## Data in this exercise
- GDP-N-formyl-alpha-D-perosamine biosynthesis: 1, 1
- GDP-D-perosamine biosynthesis: 1, 1
- GDP-D-rhamnose biosynthesis: 1, 1
- PWY-8225: 1, 1
- GDP-mycosamine biosynthesis: 1, 1
- GDP-6-deoxy-D-talose biosynthesis: 1, 1
- 2-O-alpha-mannosyl-D-glycerate degradation: 1, 2
- Escherichia coli serotype O:107 O antigen biosynthesis: 1, 1
- Salmonella enterica serotype O:18 O antigen biosynthesis: 1, 1
- Escherichia coli serotype O:2 O antigen biosynthesis: 1, 1
- Escherichia coli serotype O:111/Salmonella enterica serotype O:35 O antigen biosynthesis: 1, 1
- Salmonella enterica serotype O:13 O antigen biosynthesis: 1, 1
- Salmonella enterica serotype O:6,7 O antigen biosynthesis: 1, 1
- Escherichia coli serotype O:149/Shigella boydii serotype O1 O antigen biosynthesis: 1, 1
- Escherichia coli serotype O:9a O antigen biosynthesis: 1, 1
- Escherichia coli serotype O:55/Salmonella enterica serotype O:50 O antigen biosynthesis: 1, 1
- Escherichia coli serotype O:157/Salmonella enterica serotype O:30 O antigen biosynthesis: 1, 1
- Escherichia coli serotype O:169 O antigen biosynthesis: 1, 1
- Escherichia coli serotype O:21/Salmonella enterica serotype O:38 O antigen biosynthesis: 1, 1
- Escherichia coli serotype O:117 O antigen biosynthesis: 1, 1
- Escherichia coli serotype O:183/Shigella boydii serotype O:10 O antigen biosynthesis: 1, 1
- Escherichia coli serotype O:77/Salmonella enterica serotype O:6,14 O antigen biosynthesis: 1, 1
- Escherichia coli serotype O:56 O antigen biosynthesis: 1, 1
- Escherichia coli serotype O:104 O antigen biosynthesis: 1, 1
- Salmonella enterica serotype O:39 O antigen biosynthesis: 1, 1
- Escherichia coli serotype O:49 O antigen biosynthesis: 1, 1
- Escherichia coli serotype O:9 O antigen biosynthesis: 1, 1
- Escherichia coli serotype O:7 O antigen biosynthesis: 1, 1
- Escherichia coli serotype O:71/Salmonella enterica serotype O:28ac O antigen biosynthesis: 1, 1
- Escherichia coli serotype O:50 O antigen biosynthesis: 1, 1
- Escherichia coli serotype O:8 O antigen biosynthesis: 1, 1
- Escherichia coli serotype O:127 O antigen biosynthesis: 1, 1
- Shigella boydii serotype 6 O antigen biosynthesis: 1, 1
- Escherichia coli serotype O:128 O antigen biosynthesis: 1, 1
- Escherichia coli serotype O:152 O antigen biosynthesis: 1, 1
- Escherichia coli serotype O:177 O antigen biosynthesis: 1, 1
- Escherichia coli serotype O:86 O antigen biosynthesis: 1, 1
- Escherichia coli serotype O:52 O antigen biosynthesis: 1, 1
- Escherichia coli serotype O:51/Salmonella enterica serotype O:57 O antigen biosynthesis: 1, 1
- Escherichia coli serotype O:15 O antigen biosynthesis: 1, 1
- D-glucarate degradation II: 1, 2
- trehalose degradation IV: 1, 7
- D-gluconate degradation: 1, 2
- L-glutamate degradation X: 1, 1
- L-glutamate biosynthesis II: 1, 1
- ethene biosynthesis IV (engineered): 1, 1
- L-glutamate degradation I: 1, 1
- L-glutamine degradation II: 1, 5
- L-glutamine degradation I: 1, 14
- L-asparagine biosynthesis III (tRNA-dependent): 1, 14
- glutaminyl-tRNAgln biosynthesis via transamidation: 1, 14
- L-glutamine biosynthesis I: 1, 2
- ammonia assimilation cycle I: 1, 2
- ammonia assimilation cycle II: 1, 2
- ergothioneine biosynthesis I (bacteria): 1, 2
- homoglutathione biosynthesis: 1, 2
- L-glutamate degradation IX (via 4-aminobutanoate): 1, 2
- L-glutamate biosynthesis III: 1, 6
- glycolate and glyoxylate degradation III: 1, 3
- glycine biosynthesis I: 1, 1
- glycine betaine degradation II (mammalian): 1, 1
- linalool biosynthesis I: 1, 1
- ipsdienol biosynthesis: 1, 1
- (3R)-linalool biosynthesis: 1, 1
- geranyl diphosphate biosynthesis: 1, 1
- viridicatumtoxin biosynthesis: 1, 1
- (3S)-linalool biosynthesis: 1, 1
- glutathionylspermidine biosynthesis: 1, 2
- preQ0 biosynthesis: 1, 2
- L-arginine degradation X (arginine monooxygenase pathway): 1, 7
- guanine and guanosine salvage III: 1, 1
- 6-hydroxymethyl-dihydropterin diphosphate biosynthesis V (Pyrococcus): 1, 1
- heme a biosynthesis: 1, 1
- acyl carrier protein activation: 1, 3
- L-methionine salvage from L-homocysteine: 1, 3
- L-homocysteine biosynthesis: 1, 1
- hydrogen production VIII: 1, 9
- hydrogen production III: 1, 9
- 4-hydroxymandelate degradation: 1, 1
- L-serine biosynthesis II: 1, 1
- salicylate biosynthesis I: 1, 2
- Kdo transfer to lipid IVA II: 1, 1
- Kdo transfer to lipid IVA I: 1, 1
- 2-deoxy-D-glucose 6-phosphate degradation: 1, 1
- lactose degradation II: 1, 3
- L-lactaldehyde degradation (aerobic): 1, 2
- L-rhamnose degradation II: 1, 2
- L-lactaldehyde degradation (anaerobic): 1, 1
- hydrogen sulfide biosynthesis II (mammalian): 1, 2
- bisucaberin biosynthesis: 1, 2
- desferrioxamine E biosynthesis: 1, 2
- PWY0-1601: 1, 2
- desferrioxamine B biosynthesis: 1, 2
- lupanine biosynthesis: 1, 2
- aminopropylcadaverine biosynthesis: 1, 2
- fatty acid biosynthesis (plant mitochondria): 1, 1
- mupirocin biosynthesis: 1, 1
- D-xylose degradation IV: 1, 2
- L-arabinose degradation IV: 1, 2
- mandelate degradation I: 1, 1
- mannitol degradation I: 1, 1
- mannitol degradation II: 1, 1
- mannitol biosynthesis: 1, 1
- PWY3O-1743: 1, 1
- L-cysteine degradation III: 1, 1
- phenylmercury acetate degradation: 1, 1
- L-histidine degradation III: 1, 1
- propanoyl CoA degradation I: 1, 1
- S-methyl-5'-thioadenosine degradation I: 1, 1
- S-methyl-5'-thioadenosine degradation IV: 1, 1
- catechol degradation to beta-ketoadipate: 1, 2
- myo-inositol biosynthesis: 1, 2
- N-acetylglucosamine degradation II: 1, 1
- PWY-8148: 1, 1
- menaquinol-4 biosynthesis II: 1, 13
- aldoxime degradation: 1, 1
- nitrate reduction II (assimilatory): 1, 3
- nitrifier denitrification: 1, 1
- ammonia oxidation II (anaerobic): 1, 1
- nitrite-dependent anaerobic methane oxidation: 1, 1
- nitrate reduction VII (denitrification): 1, 1
- nitrogen fixation I (ferredoxin): 1, 1
- L-ornithine degradation II (Stickland reaction): 1, 2
- putrescine biosynthesis III: 1, 2
- syringate degradation: 1, 3
- chloramphenicol biosynthesis: 1, 3
- phosphopantothenate biosynthesis II: 1, 2
- superpathway of coenzyme A biosynthesis III (mammals): 1, 2
- Methanobacterium thermoautotrophicum biosynthetic metabolism: 1, 1
- D-sorbitol biosynthesis I: 1, 1
- sucrose biosynthesis III: 1, 1
- sulfolactate degradation II: 1, 4
- sulfoacetaldehyde degradation I: 1, 4
- superpathway of phospholipid biosynthesis II (plants): 1, 1
- 3-phosphoinositide degradation: 1, 1
- CDP-6-deoxy-D-gulose biosynthesis: 1, 3
- 3-dimethylallyl-4-hydroxybenzoate biosynthesis: 1, 1
- beta-alanine biosynthesis II: 1, 1
- PRPP biosynthesis: 1, 1
- 4-amino-2-methyl-5-diphosphomethylpyrimidine biosynthesis: 1, 1
- pyruvate fermentation to acetate I: 1, 1
- PWY-8275: 1, 1
- PWY-8189: 1, 1
- pyruvate fermentation to acetate VII: 1, 1
- superpathway of glycolysis, pyruvate dehydrogenase, TCA, and glyoxylate bypass: 1, 3
- rutin degradation: 1, 1
- queuosine biosynthesis II (queuine salvage): 1, 1
- 2,5-xylenol and 3,5-xylenol degradation: 1, 1
- pentose phosphate pathway (oxidative branch) II: 1, 1
- succinate fermentation to butanoate: 1, 3
- L-homomethionine biosynthesis: 1, 1
- dimethylsulfoniopropanoate biosynthesis III (algae and phytoplankton): 1, 1
- acrylonitrile degradation I: 1, 7
- NADH to fumarate electron transfer: 1, 4
- roseoflavin biosynthesis: 1, 1
- ribose phosphorylation: 1, 3
- putrescine degradation III: 1, 1
- 4-methylcatechol degradation (ortho cleavage): 1, 1
- 4-chloronitrobenzene degradation: 1, 1
- jasmonic acid biosynthesis: 1, 3
- L-phenylalanine degradation II (anaerobic): 1, 6
- L-phenylalanine degradation IV (mammalian, via side chain): 1, 6
- L-phenylalanine degradation VI (Stickland reaction): 1, 6
- superpathway of sulfide oxidation (Acidithiobacillus ferrooxidans): 1, 0
- phytate degradation II: 1, 1
- D-myo-inositol (1,4,5)-trisphosphate degradation: 1, 2
- salicylate degradation IV: 1, 1
- pseudomonine biosynthesis: 1, 1
- pyochelin biosynthesis: 1, 1
- salicortin biosynthesis: 1, 1
- benzoate biosynthesis I (CoA-dependent, beta-oxidative): 1, 1
- 8-amino-7-oxononanoate biosynthesis II: 1, 2
- 8-amino-7-oxononanoate biosynthesis IV: 1, 2
- sulfolactate degradation III: 1, 4
- coenzyme M biosynthesis II: 1, 4
- (R)-cysteate degradation: 1, 4
- xanthan biosynthesis: 1, 1
- acetan biosynthesis: 1, 1
- D-galactose degradation IV: 1, 1
- hydrogen production V: 1, 8
- superpathway of photosynthetic hydrogen production: 1, 1
- 1,4-dihydroxy-6-naphthoate biosynthesis II: 1, 1
- starch degradation II: 1, 1
- valproate beta-oxidation: 1, 1
- 4-oxopentanoate degradation: 1, 1
- thiamine diphosphate biosynthesis III (Staphylococcus): 1, 1
- 4-hydroxyacetophenone degradation: 1, 1
- UDP-N,N'-diacetylbacillosamine biosynthesis: 1, 3
- 2-acetamido-4-amino-2,4,6-trideoxy-alpha-D-galactosyl-diphospho-ditrans,octacis-undecaprenol biosynthesis: 1, 3
- UDP-yelosamine biosynthesis: 1, 3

## Problem to work on
Nothing should appear in the answer except the lines above from the line with "- L-phenylalanine degradation IV" through the line with "- benzoate biosynthesis", both included, written out exactly.

## Task answer
- L-phenylalanine degradation IV (mammalian, via side chain): 1, 6
- L-phenylalanine degradation VI (Stickland reaction): 1, 6
- superpathway of sulfide oxidation (Acidithiobacillus ferrooxidans): 1, 0
- phytate degradation II: 1, 1
- D-myo-inositol (1,4,5)-trisphosphate degradation: 1, 2
- salicylate degradation IV: 1, 1
- pseudomonine biosynthesis: 1, 1
- pyochelin biosynthesis: 1, 1
- salicortin biosynthesis: 1, 1
- benzoate biosynthesis I (CoA-dependent, beta-oxidative): 1, 1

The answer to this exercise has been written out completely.